WHAT YOU NEED TO DO> Please output the full listing, character for character.

----------------

Lysophospholipase L2 (2-acylglycerophosphotidate, n-C18:1) | 2-octadec-11-enoyl-sn-glycerol 3-phosphate + H2O => Glycerol 3-phosphate + 2 H+ + octadecenoate (n-C18:1) | cytosol | 3.1.1.5 | WP_000487664.1 or A1UU_RS15645 | -
Lysophospholipase L2 (2-acylglycerophosphoethanolamine, n-C12:0) | 2-Acyl-sn-glycero-3-phosphoethanolamine (n-C12:0) + H2O => laurate + sn-Glycero-3-phosphoethanolamine + H+ | cytosol | 3.1.1.5 | A1UU_RS15645 or WP_000487664.1 | -
Lysophospholipase L2 (2-acylglycerophosphoethanolamine, n-C14:0) | 2-Acyl-sn-glycero-3-phosphoethanolamine (n-C14:0) + H2O => sn-Glycero-3-phosphoethanolamine + H+ + tetradecanoate (n-C14:0) | cytosol | 3.1.1.5 | A1UU_RS15645 or WP_000487664.1 | -
Lysophospholipase L2 (2-acylglycerophosphoethanolamine, n-C14:1) | 2-Acyl-sn-glycero-3-phosphoethanolamine (n-C14:1) + H2O => sn-Glycero-3-phosphoethanolamine + H+ + tetradecenoate (n-C14:1) | cytosol | 3.1.1.5 | WP_000487664.1 or A1UU_RS15645 | -
Lysophospholipase L2 (2-acylglycerophosphoethanolamine, n-C16:0) | 2-Acyl-sn-glycero-3-phosphoethanolamine (n-C16:0) + H2O => sn-Glycero-3-phosphoethanolamine + H+ + Hexadecanoate (n-C16:0) | cytosol | 3.1.1.5 | A1UU_RS15645 or WP_000487664.1 | -
Lysophospholipase L2 (2-acylglycerophosphoethanolamine, n-C16:1) | 2-Acyl-sn-glycero-3-phosphoethanolamine (n-C16:1) + H2O => sn-Glycero-3-phosphoethanolamine + H+ + Hexadecenoate (n-C16:1) | cytosol | 3.1.1.5 | A1UU_RS15645 or WP_000487664.1 | -
Lysophospholipase L2 (2-acylglycerophosphoethanolamine, n-C18:0) | 2-Acyl-sn-glycero-3-phosphoethanolamine (n-C18:0) + H2O => sn-Glycero-3-phosphoethanolamine + H+ + octadecanoate (n-C18:0) | cytosol | 3.1.1.5 | WP_000487664.1 or A1UU_RS15645 | -
Lysophospholipase L2 (2-acylglycerophosphoethanolamine, n-C18:1) | 2-Acyl-sn-glycero-3-phosphoethanolamine (n-C18:1) + H2O => sn-Glycero-3-phosphoethanolamine + H+ + octadecenoate (n-C18:1) | cytosol | 3.1.1.5 | WP_000487664.1 or A1UU_RS15645 | -
Lysophospholipase L2 (2-acylglycerophosphoglycerol, n-C12:0) | 2-Acyl-sn-glycero-3-phosphoglycerol (n-C12:0) + H2O => laurate + Glycerophosphoglycerol + H+ | cytosol | 3.1.1.5 | A1UU_RS15645 or WP_000487664.1 | -
Lysophospholipase L2 (2-acylglycerophosphoglycerol, n-C14:0) | 2-Acyl-sn-glycero-3-phosphoglycerol (n-C14:0) + H2O => Glycerophosphoglycerol + H+ + tetradecanoate (n-C14:0) | cytosol | 3.1.1.5 | WP_000487664.1 or A1UU_RS15645 | -
Lysophospholipase L2 (2-acylglycerophosphoglycerol, n-C14:1) | 2-Acyl-sn-glycero-3-phosphoglycerol (n-C14:1) + H2O => Glycerophosphoglycerol + H+ + tetradecenoate (n-C14:1) | cytosol | 3.1.1.5 | A1UU_RS15645 or WP_000487664.1 | -
Lysophospholipase L2 (2-acylglycerophosphoglycerol, n-C16:0) | 2-Acyl-sn-glycero-3-phosphoglycerol (n-C16:0) + H2O => Glycerophosphoglycerol + H+ + Hexadecanoate (n-C16:0) | cytosol | 3.1.1.5 | WP_000487664.1 or A1UU_RS15645 | -
Lysophospholipase L2 (2-acylglycerophosphoglycerol, n-C16:1) | 2-Acyl-sn-glycero-3-phosphoglycerol (n-C16:1) + H2O => Glycerophosphoglycerol + H+ + Hexadecenoate (n-C16:1) | cytosol | 3.1.1.5 | WP_000487664.1 or A1UU_RS15645 | -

----------------

EXERCISE RESULT>
Lysophospholipase L2 (2-acylglycerophosphotidate, n-C18:1) | 2-octadec-11-enoyl-sn-glycerol 3-phosphate + H2O => Glycerol 3-phosphate + 2 H+ + octadecenoate (n-C18:1) | cytosol | 3.1.1.5 | WP_000487664.1 or A1UU_RS15645 | -
Lysophospholipase L2 (2-acylglycerophosphoethanolamine, n-C12:0) | 2-Acyl-sn-glycero-3-phosphoethanolamine (n-C12:0) + H2O => laurate + sn-Glycero-3-phosphoethanolamine + H+ | cytosol | 3.1.1.5 | A1UU_RS15645 or WP_000487664.1 | -
Lysophospholipase L2 (2-acylglycerophosphoethanolamine, n-C14:0) | 2-Acyl-sn-glycero-3-phosphoethanolamine (n-C14:0) + H2O => sn-Glycero-3-phosphoethanolamine + H+ + tetradecanoate (n-C14:0) | cytosol | 3.1.1.5 | A1UU_RS15645 or WP_000487664.1 | -
Lysophospholipase L2 (2-acylglycerophosphoethanolamine, n-C14:1) | 2-Acyl-sn-glycero-3-phosphoethanolamine (n-C14:1) + H2O => sn-Glycero-3-phosphoethanolamine + H+ + tetradecenoate (n-C14:1) | cytosol | 3.1.1.5 | WP_000487664.1 or A1UU_RS15645 | -
Lysophospholipase L2 (2-acylglycerophosphoethanolamine, n-C16:0) | 2-Acyl-sn-glycero-3-phosphoethanolamine (n-C16:0) + H2O => sn-Glycero-3-phosphoethanolamine + H+ + Hexadecanoate (n-C16:0) | cytosol | 3.1.1.5 | A1UU_RS15645 or WP_000487664.1 | -
Lysophospholipase L2 (2-acylglycerophosphoethanolamine, n-C16:1) | 2-Acyl-sn-glycero-3-phosphoethanolamine (n-C16:1) + H2O => sn-Glycero-3-phosphoethanolamine + H+ + Hexadecenoate (n-C16:1) | cytosol | 3.1.1.5 | A1UU_RS15645 or WP_000487664.1 | -
Lysophospholipase L2 (2-acylglycerophosphoethanolamine, n-C18:0) | 2-Acyl-sn-glycero-3-phosphoethanolamine (n-C18:0) + H2O => sn-Glycero-3-phosphoethanolamine + H+ + octadecanoate (n-C18:0) | cytosol | 3.1.1.5 | WP_000487664.1 or A1UU_RS15645 | -
Lysophospholipase L2 (2-acylglycerophosphoethanolamine, n-C18:1) | 2-Acyl-sn-glycero-3-phosphoethanolamine (n-C18:1) + H2O => sn-Glycero-3-phosphoethanolamine + H+ + octadecenoate (n-C18:1) | cytosol | 3.1.1.5 | WP_000487664.1 or A1UU_RS15645 | -
Lysophospholipase L2 (2-acylglycerophosphoglycerol, n-C12:0) | 2-Acyl-sn-glycero-3-phosphoglycerol (n-C12:0) + H2O => laurate + Glycerophosphoglycerol + H+ | cytosol | 3.1.1.5 | A1UU_RS15645 or WP_000487664.1 | -
Lysophospholipase L2 (2-acylglycerophosphoglycerol, n-C14:0) | 2-Acyl-sn-glycero-3-phosphoglycerol (n-C14:0) + H2O => Glycerophosphoglycerol + H+ + tetradecanoate (n-C14:0) | cytosol | 3.1.1.5 | WP_000487664.1 or A1UU_RS15645 | -
Lysophospholipase L2 (2-acylglycerophosphoglycerol, n-C14:1) | 2-Acyl-sn-glycero-3-phosphoglycerol (n-C14:1) + H2O => Glycerophosphoglycerol + H+ + tetradecenoate (n-C14:1) | cytosol | 3.1.1.5 | A1UU_RS15645 or WP_000487664.1 | -
Lysophospholipase L2 (2-acylglycerophosphoglycerol, n-C16:0) | 2-Acyl-sn-glycero-3-phosphoglycerol (n-C16:0) + H2O => Glycerophosphoglycerol + H+ + Hexadecanoate (n-C16:0) | cytosol | 3.1.1.5 | WP_000487664.1 or A1UU_RS15645 | -
Lysophospholipase L2 (2-acylglycerophosphoglycerol, n-C16:1) | 2-Acyl-sn-glycero-3-phosphoglycerol (n-C16:1) + H2O => Glycerophosphoglycerol + H+ + Hexadecenoate (n-C16:1) | cytosol | 3.1.1.5 | WP_000487664.1 or A1UU_RS15645 | -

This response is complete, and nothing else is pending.